Тася побелела и вышла в сени.

Он залез, поглядел, спустился и сказал, что там прогнил один брус и надо менять, а пока можно подбить. Ушёл он рано и провожать себя не позвал.

Третья встреча вышла не в доме. Он подошёл к ней у пекарни, утром, когда она выходила с ночной, и они пошли по переулку рядом, и он молчал полдороги, а потом сказал, что не станет её уговаривать и что ждать будет сколько нужно, потому что торопиться ему уже некуда.

– Вы меня не знаете, – сказала она.

– Я вас пятый год вижу. Я мимо хожу на смену.

Она остановилась.

– И чего ж вы пятый год ходили?

– А того, что жена у меня померла, – сказал Анатолий. – А до того я на вас смотрел просто так, по-человечески. Как на хорошего человека.

Она пошла дальше и всю дорогу до дома не сказала ни слова, и у калитки не подала руки, а вечером долго и внимательно рассмотрела себя в зеркале, чего с ней не бывало давно.

Ночью она услышала, как за стенкой разговаривают.

Стенка была тонкая, и она не подслушивала – просто не спала, потому что днём отсыпалась после смены.

– Мам, а тётя Гаша уйдёт?

– Не уйдёт.

– А если уйдёт?

– Не уйдёт, я тебе говорю. – Голос у сестры был спокойный и уверенный, тот самый, каким она говорила про погоду. – Она без нас не может. Ей без нас и жить-то незачем.

Дуня помолчала.

– А ей самой-то как?

– А ей хорошо. Она привыкла.

Агафья пролежала с открытыми глазами до рассвета. Мыслей было мало, и все они были короткие и очень ясные, как под конец ночной смены, когда всё уже посажено.

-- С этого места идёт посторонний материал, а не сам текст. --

S-methyl-5'-thioadenosine degradation IV in an organism or community that the file does not name
Subsystem of GCA_000742135.1 (dienerlab/2026_strain_course), a genome-scale metabolic model of an organism or community that the file does not name. It holds 4 reactions and 1 gene.

reaction | equation | compartment | EC | gene rule | PMID
S-Adenosyl-L-homocysteine homocysteinylribohydrolase | H2O + S-Adenosyl-homocysteine <=> Adenine + S-Ribosylhomocysteine | cytosol | 3.2.2.9 | KN046818_1_631 | -
Methylthioadenosine methylthioribohydrolase | H2O + 5-Methylthioadenosine <=> Adenine + 5-Methylthio-D-ribose | cytosol | 3.2.2.9 | KN046818_1_631 | -
5'-deoxyadenosine nuclosidase | H2O + 5'-Deoxyadenosine <=> Adenine + 5'-deoxyribose | cytosol | 3.2.2.9 | KN046818_1_631 | -
5'-deoxyadenosine nuclosidase | H2O + 5'-Deoxyadenosine <=> Adenine + 5-Deoxy-D-ribose | cytosol | 3.2.2.9 | KN046818_1_631 | -
AGORA2 Acinetobacter baumannii 53264: Glycine, serine, alanine, and threonine metabolism
Organism: Acinetobacter baumannii 53264
22 reactions and 28 genes.

- ammonioacetone + H2O + O2 -> Hydrogen peroxide + methylglyoxal + Ammonium in the cytosol. Aminoacetone:Oxygen Oxidoreductase (Deaminating) (Flavin-Containing) (EC 1.4.3.21, 1.4.3.4, 1.4.3.6), encoded by B495_RS0110050.
- L-aspartate + ATP -> 4-Phospho-L-aspartate + ADP in the cytosol. aspartate kinase, irreversible, encoded by 1216295.3.1141.peg.
- L-Aspartate 4-semialdehyde + NADP+ + phosphate <-> 4-Phospho-L-aspartate + H+ + NADPH in the cytosol. aspartate-semialdehyde dehydrogenase (EC 1.2.1.11), encoded by 1216295.3.458_2.peg.
- Choline + NAD+ -> betaine aldehyde + H+ + NADH in the cytosol. choline dehydrogenase (EC 1.1.1.-, 1.1.1.1), encoded by B495_RS0104725.
- betaine aldehyde + H2O + NAD+ -> glycine betaine + 2 H+ + NADH in the cytosol. betaine-aldehyde dehydrogenase (EC 1.2.1.8), encoded by B495_RS0104730.
- betaine aldehyde + H2O + NADP+ -> glycine betaine + 2 H+ + NADPH in the cytosol. betaine-aldehyde dehydrogenase (EC 1.2.1.8), encoded by B495_RS0104730.
- O2 + D-proline -> 1-pyrroline-2-carboxylate + Hydrogen peroxide + H+ in the cytosol. pro-D[c]:oxygen oxidoreductase (deaminating) (EC 1.4.3.3), encoded by B495_RS0106835.
- H+ + 3-hydroxypyruvate + NADH <-> D-glycerate + NAD+ in the cytosol. glycerate dehydrogenase (EC 1.1.1.29), encoded by B495_RS0112045.
- H+ + 3-hydroxypyruvate + NADPH <-> D-glycerate + NADP+ in the cytosol. Glycerate dehydrogenase (NADP) (EC 1.1.1.79, 1.1.1.81), encoded by B495_RS0112045.
- L-homoserine + NAD+ <-> L-Aspartate 4-semialdehyde + H+ + NADH in the cytosol. homoserine dehydrogenase (NADH) (EC 1.1.1.3), encoded by 1216295.3.1729.peg or 1216295.3.280.peg.
- L-homoserine + NADP+ <-> L-Aspartate 4-semialdehyde + H+ + NADPH in the cytosol. homoserine dehydrogenase (NADPH) (EC 1.1.1.3), encoded by 1216295.3.1729.peg or 1216295.3.280.peg.
- ATP + L-homoserine -> ADP + H+ + O-phosphonato-L-homoserine(2-) in the cytosol. homoserine kinase (EC 2.7.1.39), encoded by 1216295.3.3369_6.peg.
- H2O + O-phosphonato-L-homoserine(2-) -> phosphate + L-threonine in the cytosol. Threonine Synthase (EC 4.2.3.1), encoded by 1216295.3.279.peg.
- L-threonine -> 2-Oxobutanoate + Ammonium in the cytosol. L-Threonine Deaminase (EC 4.3.1.19), encoded by 1216295.3.2012_1.peg or 1216295.3.2596_2.peg or 1216295.3.2597_2.peg or 1216295.3.2968_2.peg.
- 3-Phospho-D-glycerate + NAD+ <-> 3-phosphonatooxypyruvate(3-) + H+ + NADH in the cytosol. 3-Phospho-D-glycerateNAD+ 2-oxidoreductase (EC 1.1.1.95), encoded by 1216295.3.1880.peg.
- 3-phosphonatooxypyruvate(3-) + L-glutamate -> 2-Oxoglutarate + O-Phospho-L-serine in the cytosol. Phosphoserine Transaminase (EC 2.6.1.52), encoded by 1216295.3.2793_2.peg.
- H2O + O-Phospho-L-serine -> phosphate + L-serine in the cytosol. Phosphoserine Phosphatase (L-Serine) (EC 3.1.3.3), encoded by 1216295.3.2706_4.peg or 1216295.3.2950_4.peg or 1216295.3.3166_4.peg or 1216295.3.3516_4.peg or 1216295.3.441_4.peg.
- L-serine + 5,6,7,8-Tetrahydrofolate <-> Glycine + H2O + 5,10-Methylenetetrahydrofolate in the cytosol. Glycine Hydroxymethyltransferase, Reversible (EC 2.1.2.1), encoded by 1216295.3.2404.peg.
- Glycine + H+ + Lipoylprotein -> S-Aminomethyldihydrolipoylprotein + CO2 in the cytosol. glycine-cleavage complex (EC 1.4.4.2), encoded by B495_RS0114765 or B495_RS0114750.
- S-Aminomethyldihydrolipoylprotein + 5,6,7,8-Tetrahydrofolate -> Dihydrolipolprotein + 5,10-Methylenetetrahydrofolate + Ammonium in the cytosol. glycine cleavage complex (EC 2.1.2.10), encoded by unknown gene and B495_RS0108095.
- Dihydrolipolprotein + NAD+ -> H+ + Lipoylprotein + NADH in the cytosol. glycine-cleavage complex (EC 1.8.1.4), encoded by B495_RS0115980 or (B495_RS0108095 and (B495_RS0114750 or B495_RS0114765)) or (B495_RS0108095 and unknown genes.
- D-serine -> Ammonium + Pyruvate in the cytosol. d_Serine deaminase (EC 4.3.1.18), encoded by B495_RS0104965.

Она перебирала не сестрины слова. Она перебирала свою жизнь и находила, что сестра сказала правду. Двадцать восемь лет она держала этот дом и ни разу не спросила себя зачем – а спросить было и нельзя, потому что такой вопрос задают, когда есть куда деться, а деться было некуда. И выходило теперь, что она за них держится крепче, чем они за неё. Что не они у неё на шее, а она у них.

Утром она затопила, поставила чайник, дождалась, пока сестра выйдет к столу, и сказала, что пойдёт. Слова эти она за ночь проговорила про себя раз двадцать, а выговорила всё равно по-своему: коротко и почти сердито.

Тася уронила заслонку.

– Куда?

– Замуж.

– Ты в уме?

– В уме.

– А мы?

– А вы, – сказала Агафья, – через дорогу.

Расписались они в июне, без гулянья: посидели вчетвером у него дома – он, она, его сосед и Дуня. Тася не пришла, сказалась больной, и Дуня принесла от неё гостинец, банку прошлогоднего варенья, и поставила на стол, и про это никто ничего не сказал.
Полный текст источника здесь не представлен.